Transcribe precisely those lines of the listing that fall between the line containing "ASIC1, NPY, DNM1L" and the last line, inclusive of both.

** Opening Record excerpts block **

Organism: Homo sapiens
Source: Enrichr library HDSigDB Human 2021
Set type: gene signatures collected for Huntington's disease research
Resource: https://www.hdinhd.org/

Genes (595):
LDHA, NNAT, RPN2, PAQR9, CCL27, DIAPH2, FKRP, UQCRQ, PRAG1, NDUFB2, UTP25, RPL28, EPAS1, PCDHB11, ATIC, RHAG, GMCL1, SAMHD1, TECR, ZC3H13, USP47, RELL1, POFUT2, TPT1P8, PQBP1,
B3GALT6, CELSR3, PLPP6, RTL8C, PTDSS2, TMEM50B, FARSB, SKP1, ZNF91, TBC1D9B, RTL8A, RPS9, MARCHF4, FOXP1, BMP7, LRRK2, LYPD1, DISC1, RAD52, CCDC106, RC3H2, TTPA, CYB5R1, VCP, AKAP5,
GPR150, ZNF777, NDUFS7, NEFH, CKMT1B, HSD11B1, TRMT9B, CCSER1, ZNF493, ZNF732, GMCL2, WNK1, DPP8, SNN, HM13, H2AC18, AFDN, DNAJC9, PPP1CA, WASF3, COX7A2P2, TET1, H3-3A, SPIC, HSP90AB3P,
VDR, TTLL7, NTN5, TCEAL3, TMCO1, PHGDH, ILK, EID2, ZNF880, SLC2A4, DPP9, ST18, POLR1G, HSD17B10, GPR37L1, RAB3C, SMIM19, SACM1L, RTL8B, IPCEF1, OAZ2, TCP1, KIF21B, NDRG3, TSGA10,
TNK2, TNIK, PKP4, GOLGB1, SYNJ1, IDUA, S100A10, RBBP7, LRTM2, IGSF3, CCDC60, SIRT2, PCNP, SLC25A27, MATN2, LST1, NOL7, LUC7L2, EIF2S3, INSL3, EIF3K, RAB10, NEMF, FAM78B, GSS,
YWHAH, AKT3, ARMCX2, AKT2, SLC35C1, KRCC1, PEX12, ADGRB2, PGAP2, ALCAM, AIG1, RPL11, DERPC, PTGS1, CCDC74B, PRPF19, ZC3H14, YTHDC1, MRPL48, MAPK4, NAA38, ATP5ME, ARID4B, NRP1, ETFB,
ZEB1, FARSA, EVC2, CEBPD, LSM12, BOD1L1, SULF1, DGKB, GABARAP, PALD1, DGKZ, DMRTC1B, COX7A1, PLCXD2, RPL35A, ERBIN, HMGCS2, SLC38A12, RTF1, VAPB, DBNL, RORB, PLEKHA4, SCAF4, POR,
CHD7, ATP8A2, CBR1, PRKCQ, KLHL22, PLEKHG1, PTPRK, TRAIP, CLIP1, SH3GL2, PARVA, METRN, ELAVL3, CIT, ZNF595, INPP5F, HSPA1B, RAB18, PCDHB12, SYNDIG1, AHCYL1, SGTB, DPYSL4, DQX1, IPMK,
ZNF99, TSHZ1, AJAP1, PRKAR1B, CDH11, DUT, BOLA2, TRIM9, SLC35E1, CHTF8, SLC24A4, STK16, IMMP2L, ARL13B, EXOC3, GOT2, RNASE1, ERICH3, BIN1, DNAJC1, SPIRE1, NIPAL2, UBASH3B, CHD6, TMEM161A,
WNT10A, GOLGA4, IRAK1, ORAI3, GUSB, TMEM219, TMBIM1, NAA15, CORO1A, IL11RA, GATAD2B, DPM2, SSTR3, SLC60A1, ACOT7, ANAPC1, TCEAL5, SYT11, PAMR1, CALB2, VGF, GPD2, MAP4, FKBP2, FOXN3,
TPT1, COL5A1, LGALS8, SCCPDH, NTN3, ZNF716, ACSL6, PLOD1, SYNJ2BP, SHISA9, NUDT16, TIMM8B, NPM3, VAT1, FUZ, ZCCHC17, SLC2A14, NAT8B, SLC12A9, ALOX12B, PDE10A, MRPL54, ALG3, ZNF490, CCDC137,
ERGIC3, STAT1, FBXO36, HMGB1, FAM199X, MICU1, SAMD14, PGRMC2, CEP350, CD59, OXR1, DBI, NUDT3, PVALB, DNPEP, ENO2, H3-5, RALYL, ZNF107, NFIC, MLLT6, TUBGCP4, PARVB, GLRX, PCSK6,
RGS8, MPPED1, VPS35, SNRK, SLC48A1, SWI5, BAZ1B, ZNF718, SASH1, NOL9, PDRG1, IFI27L2, HDHD3, FAM32A, SSC5D, SORL1, ZC3H7B, RABL6, PHLDA3, EML5, SLC25A3, LFNG, KANK1, NCKIPSD, GOLGA2,
LSM11, EIF3CL, CORO2A, GRIPAP1, ACE, ZNF600, DYNLL1, PMS2, ANAPC11, ZNF117, NDUFA3, SLC25A39, PACSIN2, RBPJ, S100A4, AGL, ANKS1A, COPA, PPDPF, IFI27, C1QB, GPR161, TMEM175, COX7A2, VWA5B1,
GNL1, OCIAD1, BTBD8, CRTAC1, KLF3, EGFLAM, CSMD2, CBX6, CRY2, HSP90AB1, RMND1, ZNF354C, SPRED2, FCN2, CCNDBP1, DKK3, SLC2A3, PDCD4, ANAPC16, PHYHIPL, ZNF708, BOLA2B, FBRS, TRIB1, LORICRIN,
PCDHGB4, NME1, ZBTB20, MINAR2, SLTM, GPRC5B, ZNF90, MFGE8, H2AC19, NMT1, PSME2, RPUSD1, MGRN1, SLC35A2, ACTR3, DGCR6L, RNF13, PRRT2, AHSA1, ZNRF2, RND2, ZMYM1, XKR8, PDGFA, PSAT1,
ZNF728, B4GALT4, PFDN4, C2, ATP5IF1, ANAPC13, EIF1, HIGD2B, TALDO1, TENM1, GRM4, SMARCA5, RBM28, INKA2, MRPL52, DPP6, BICDL1, RNPC3, TOP1, ZNF704, CISD1, ARHGAP23, ZNF726, TNKS2, PHF14,
FGF13, CYTH2, MAP1A, TOMM40, BCAN, ATP7A, CCDC127, SLCO1C1, ISCA1, KRI1, IST1, USP11, CENPX, ANKRD6, ANP32B, YOD1, EPHB1, AP1S2, ZNF208, DUSP6, FEM1C, DNAAF1, LRIF1, HSD3B2, EIF3C,
CRIP2, SUSD2, NBDY, KIAA0753, EXOC6B, MAPK8, MORN2, MPRIP, WDFY1, ZNF670, MLXIPL, DMRTC1, PLA2G4E, HSD3B1, ASPNAT, CRYBG2, VPS72, FNDC5, SLC25A12, XBP1, CNTN2, SPI1, METTL23, AUH, MAT2A,
PLVAP, ARSG, ANKRD11, RPS13, SCD, ATP5MJ, ZNF729, CCDC92, COG4, IFI27L1, IGSF6, DOC2GP, L1CAM, COASY, BPTF, SPEG, ASRGL1, MRPL37, DGCR6, COL11A1, PCMTD1, FAAP20, MMP17, ENPP4, PIAS4,
PACSIN3, PCDH8, HSPD1, CNST, FBXO2, PCDHA11, DGKD, SLC4A2, EPN2, CACNA1B, ARPC1B, ARL5A, SHARPIN, MYLK, ROCK1, HAUS2, LRRC27, KIF21A, ETNPPL, DHDH, SATB2, KDM4B, MBOAT7, EIF3A, BTG2,
COMMD4, CTR9, ARHGAP15, FCN1, PIGB, SNX12, PPP2R2A, CYRIB, SENP6, AKAP9, METTL16, PLXDC2, ARID4A, NAT8, FLAD1, IRF2BPL, ACSBG1, ABCA2, RCC2, CNN3, FOS, HAUS1, MYPOP, RPAP3, CKMT1A,
TXNDC9, PDXK, KRT12, ZDHHC9, CD151, URM1, TTYH3, LONP1, HMGN1, CRNKL1, IL6ST, CCDC28B, KCNAB2, SEPTIN11, HSPA1A, FLOT1, NEK7, ITPR2, TOB2, USP8, SCRN1, DYNC2I1, RNF7, DENR, CREB3L2,
RALGDS, CCDC74A, TAFA2, AP2M1, PIP5K1C, DUSP11, ZNF7, SMYD3, ZNF483, SMPDL3B, EIF2S3B, RHNO1, TYW5, HIGD2A, SEPTIN6, EIF5B, CEP95, ASIC1, NPY, DNM1L

Gene list: Expression In Frontal Lobe Of Mbnl KO Myotonic Dystrophy Mice GSE68890
Study: GSE68890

** Closing Record excerpts block **

Solution for this exercise:
RALGDS, CCDC74A, TAFA2, AP2M1, PIP5K1C, DUSP11, ZNF7, SMYD3, ZNF483, SMPDL3B, EIF2S3B, RHNO1, TYW5, HIGD2A, SEPTIN6, EIF5B, CEP95, ASIC1, NPY, DNM1L

Gene list: Expression In Frontal Lobe Of Mbnl KO Myotonic Dystrophy Mice GSE68890
Study: GSE68890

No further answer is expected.